======== DATA PROVIDED ========

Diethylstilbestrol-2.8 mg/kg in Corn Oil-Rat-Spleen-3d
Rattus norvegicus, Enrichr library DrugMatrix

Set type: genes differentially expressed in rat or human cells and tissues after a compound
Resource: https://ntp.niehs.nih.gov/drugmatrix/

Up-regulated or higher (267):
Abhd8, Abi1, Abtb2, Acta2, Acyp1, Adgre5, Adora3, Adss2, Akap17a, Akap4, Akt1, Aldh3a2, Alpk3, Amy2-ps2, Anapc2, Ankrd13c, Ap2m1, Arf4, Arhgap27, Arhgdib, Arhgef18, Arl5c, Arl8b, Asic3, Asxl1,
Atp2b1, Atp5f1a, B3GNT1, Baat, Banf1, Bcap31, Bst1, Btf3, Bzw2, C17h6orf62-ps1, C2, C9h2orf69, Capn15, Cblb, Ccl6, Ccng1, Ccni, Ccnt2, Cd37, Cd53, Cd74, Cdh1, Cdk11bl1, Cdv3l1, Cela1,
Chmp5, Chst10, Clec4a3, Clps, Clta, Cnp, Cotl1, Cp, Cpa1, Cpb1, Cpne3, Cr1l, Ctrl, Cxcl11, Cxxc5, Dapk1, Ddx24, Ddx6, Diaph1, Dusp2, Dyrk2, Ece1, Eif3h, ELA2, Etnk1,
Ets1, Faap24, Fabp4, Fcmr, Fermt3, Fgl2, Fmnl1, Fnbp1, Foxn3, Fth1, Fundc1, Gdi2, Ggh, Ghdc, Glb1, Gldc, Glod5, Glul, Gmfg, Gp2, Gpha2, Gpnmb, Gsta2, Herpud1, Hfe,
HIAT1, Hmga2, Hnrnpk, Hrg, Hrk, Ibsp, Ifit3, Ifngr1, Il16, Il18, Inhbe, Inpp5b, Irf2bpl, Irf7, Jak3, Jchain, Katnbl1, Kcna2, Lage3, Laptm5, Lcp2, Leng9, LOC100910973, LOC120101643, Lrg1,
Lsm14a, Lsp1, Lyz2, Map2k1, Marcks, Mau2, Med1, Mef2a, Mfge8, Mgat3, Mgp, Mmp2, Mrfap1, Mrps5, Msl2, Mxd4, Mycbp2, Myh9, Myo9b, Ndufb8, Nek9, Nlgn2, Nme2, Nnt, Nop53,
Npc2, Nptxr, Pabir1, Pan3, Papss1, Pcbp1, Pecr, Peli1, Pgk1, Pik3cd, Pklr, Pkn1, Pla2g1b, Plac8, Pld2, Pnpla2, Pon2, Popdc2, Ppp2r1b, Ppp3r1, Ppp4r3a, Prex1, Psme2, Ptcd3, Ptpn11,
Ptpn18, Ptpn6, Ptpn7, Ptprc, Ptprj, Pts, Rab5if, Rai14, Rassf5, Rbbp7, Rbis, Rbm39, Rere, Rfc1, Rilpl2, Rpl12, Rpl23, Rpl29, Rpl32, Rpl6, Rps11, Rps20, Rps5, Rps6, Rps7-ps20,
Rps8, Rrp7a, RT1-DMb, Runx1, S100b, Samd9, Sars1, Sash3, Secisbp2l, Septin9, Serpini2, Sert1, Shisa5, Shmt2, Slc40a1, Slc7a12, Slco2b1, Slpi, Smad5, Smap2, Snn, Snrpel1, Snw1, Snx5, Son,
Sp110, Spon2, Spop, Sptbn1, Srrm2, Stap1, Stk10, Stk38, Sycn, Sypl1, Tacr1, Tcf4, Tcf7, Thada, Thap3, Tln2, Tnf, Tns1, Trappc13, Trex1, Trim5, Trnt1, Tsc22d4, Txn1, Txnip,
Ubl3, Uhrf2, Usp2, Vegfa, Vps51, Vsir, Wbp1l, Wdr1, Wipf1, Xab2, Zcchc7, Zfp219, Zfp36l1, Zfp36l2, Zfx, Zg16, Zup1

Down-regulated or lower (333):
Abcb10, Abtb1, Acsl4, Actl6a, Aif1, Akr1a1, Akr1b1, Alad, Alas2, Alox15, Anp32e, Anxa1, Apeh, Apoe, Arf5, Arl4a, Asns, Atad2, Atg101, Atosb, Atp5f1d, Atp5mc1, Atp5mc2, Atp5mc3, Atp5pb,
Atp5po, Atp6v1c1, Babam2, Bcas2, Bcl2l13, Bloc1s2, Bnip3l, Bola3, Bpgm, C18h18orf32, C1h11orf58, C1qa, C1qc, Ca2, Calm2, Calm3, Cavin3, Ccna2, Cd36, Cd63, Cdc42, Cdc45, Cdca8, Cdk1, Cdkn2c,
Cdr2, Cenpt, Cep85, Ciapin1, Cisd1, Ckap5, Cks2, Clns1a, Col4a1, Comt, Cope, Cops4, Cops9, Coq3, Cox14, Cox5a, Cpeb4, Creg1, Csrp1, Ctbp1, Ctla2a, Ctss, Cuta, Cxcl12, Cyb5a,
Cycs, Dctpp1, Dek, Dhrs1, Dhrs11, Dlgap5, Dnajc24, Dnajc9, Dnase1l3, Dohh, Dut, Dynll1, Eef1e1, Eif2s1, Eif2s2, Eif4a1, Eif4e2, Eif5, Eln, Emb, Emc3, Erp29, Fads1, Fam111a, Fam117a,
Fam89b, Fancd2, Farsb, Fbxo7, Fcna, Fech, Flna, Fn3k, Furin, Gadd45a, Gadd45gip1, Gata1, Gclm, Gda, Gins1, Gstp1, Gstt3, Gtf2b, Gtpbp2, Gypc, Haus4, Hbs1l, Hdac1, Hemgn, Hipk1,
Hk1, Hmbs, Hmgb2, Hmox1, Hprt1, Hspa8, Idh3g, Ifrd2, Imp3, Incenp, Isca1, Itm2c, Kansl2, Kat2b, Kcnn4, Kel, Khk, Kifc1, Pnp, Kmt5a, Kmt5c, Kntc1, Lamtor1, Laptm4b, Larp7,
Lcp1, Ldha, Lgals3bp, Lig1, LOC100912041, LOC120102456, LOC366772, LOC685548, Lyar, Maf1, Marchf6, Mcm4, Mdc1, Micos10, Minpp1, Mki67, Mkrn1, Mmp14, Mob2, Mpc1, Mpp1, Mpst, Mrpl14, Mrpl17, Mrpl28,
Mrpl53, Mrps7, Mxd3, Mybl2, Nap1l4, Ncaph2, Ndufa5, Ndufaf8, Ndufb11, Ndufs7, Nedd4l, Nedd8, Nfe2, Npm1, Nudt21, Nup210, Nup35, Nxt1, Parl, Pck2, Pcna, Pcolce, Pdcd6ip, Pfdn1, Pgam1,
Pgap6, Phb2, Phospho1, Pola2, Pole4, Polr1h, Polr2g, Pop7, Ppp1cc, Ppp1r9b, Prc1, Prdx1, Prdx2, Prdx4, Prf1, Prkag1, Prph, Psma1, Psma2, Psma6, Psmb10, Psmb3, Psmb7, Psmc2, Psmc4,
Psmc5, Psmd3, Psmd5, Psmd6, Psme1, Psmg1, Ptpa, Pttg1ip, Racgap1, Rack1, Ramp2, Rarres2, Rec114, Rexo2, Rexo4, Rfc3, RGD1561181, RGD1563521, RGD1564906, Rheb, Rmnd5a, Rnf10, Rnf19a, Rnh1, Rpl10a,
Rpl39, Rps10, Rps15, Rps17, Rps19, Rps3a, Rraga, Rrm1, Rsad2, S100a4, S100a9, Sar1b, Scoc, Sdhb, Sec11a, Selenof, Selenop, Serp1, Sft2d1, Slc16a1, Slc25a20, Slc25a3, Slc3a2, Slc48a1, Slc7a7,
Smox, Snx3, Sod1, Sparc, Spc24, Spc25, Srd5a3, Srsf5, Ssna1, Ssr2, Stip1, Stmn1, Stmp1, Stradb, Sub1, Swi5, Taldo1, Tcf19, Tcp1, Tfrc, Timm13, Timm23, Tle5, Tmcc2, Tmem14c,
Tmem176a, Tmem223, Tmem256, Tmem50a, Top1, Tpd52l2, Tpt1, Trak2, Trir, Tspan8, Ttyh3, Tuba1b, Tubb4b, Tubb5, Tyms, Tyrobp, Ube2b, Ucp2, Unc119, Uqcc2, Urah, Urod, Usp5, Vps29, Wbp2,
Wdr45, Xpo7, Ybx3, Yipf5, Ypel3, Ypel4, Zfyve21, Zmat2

========
======== DATA PROVIDED ========

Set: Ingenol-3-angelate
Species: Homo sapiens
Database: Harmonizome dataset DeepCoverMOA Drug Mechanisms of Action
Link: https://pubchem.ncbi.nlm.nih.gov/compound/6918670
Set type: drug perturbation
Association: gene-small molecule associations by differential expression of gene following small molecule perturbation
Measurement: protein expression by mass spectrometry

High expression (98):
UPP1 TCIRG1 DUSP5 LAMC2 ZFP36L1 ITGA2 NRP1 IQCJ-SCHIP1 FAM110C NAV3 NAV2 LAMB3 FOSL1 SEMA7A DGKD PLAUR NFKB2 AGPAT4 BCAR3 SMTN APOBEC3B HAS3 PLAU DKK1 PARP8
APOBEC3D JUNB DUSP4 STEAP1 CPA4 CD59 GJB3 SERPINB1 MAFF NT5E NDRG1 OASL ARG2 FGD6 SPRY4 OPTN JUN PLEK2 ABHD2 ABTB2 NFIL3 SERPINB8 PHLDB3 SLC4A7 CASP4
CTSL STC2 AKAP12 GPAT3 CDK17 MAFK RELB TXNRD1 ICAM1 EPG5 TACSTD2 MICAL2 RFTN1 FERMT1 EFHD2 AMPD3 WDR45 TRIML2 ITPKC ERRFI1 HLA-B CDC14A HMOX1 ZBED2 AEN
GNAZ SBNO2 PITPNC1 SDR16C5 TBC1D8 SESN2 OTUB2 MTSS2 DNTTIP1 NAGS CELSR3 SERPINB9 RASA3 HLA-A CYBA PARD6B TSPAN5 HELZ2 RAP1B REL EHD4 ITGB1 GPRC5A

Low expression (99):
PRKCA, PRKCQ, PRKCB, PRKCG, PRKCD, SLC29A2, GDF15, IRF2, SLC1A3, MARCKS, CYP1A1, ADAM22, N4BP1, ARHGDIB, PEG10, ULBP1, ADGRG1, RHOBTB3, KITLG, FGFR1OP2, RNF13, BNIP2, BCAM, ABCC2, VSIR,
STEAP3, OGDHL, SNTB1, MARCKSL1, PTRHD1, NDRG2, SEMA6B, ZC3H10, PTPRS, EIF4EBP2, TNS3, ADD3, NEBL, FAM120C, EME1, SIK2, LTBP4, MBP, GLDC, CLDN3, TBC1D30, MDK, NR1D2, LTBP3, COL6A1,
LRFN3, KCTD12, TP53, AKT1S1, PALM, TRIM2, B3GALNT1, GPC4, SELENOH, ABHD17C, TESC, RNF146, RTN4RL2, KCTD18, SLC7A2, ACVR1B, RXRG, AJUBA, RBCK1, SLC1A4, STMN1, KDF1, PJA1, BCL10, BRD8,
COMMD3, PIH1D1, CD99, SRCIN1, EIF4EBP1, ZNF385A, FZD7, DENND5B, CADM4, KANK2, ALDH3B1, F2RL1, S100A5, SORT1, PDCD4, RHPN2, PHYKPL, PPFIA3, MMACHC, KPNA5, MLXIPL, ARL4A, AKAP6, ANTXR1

========
======== DATA PROVIDED ========

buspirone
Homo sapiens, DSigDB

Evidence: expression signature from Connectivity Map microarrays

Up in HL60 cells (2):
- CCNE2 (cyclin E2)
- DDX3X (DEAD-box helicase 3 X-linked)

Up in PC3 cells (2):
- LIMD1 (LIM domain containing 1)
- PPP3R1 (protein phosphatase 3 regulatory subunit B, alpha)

========

■ THE PROBLEM ■
For the string "Homo", search the preceding data and copy every line that includes it.

■ TASK OUTPUT ■
Species: Homo sapiens
Homo sapiens, DSigDB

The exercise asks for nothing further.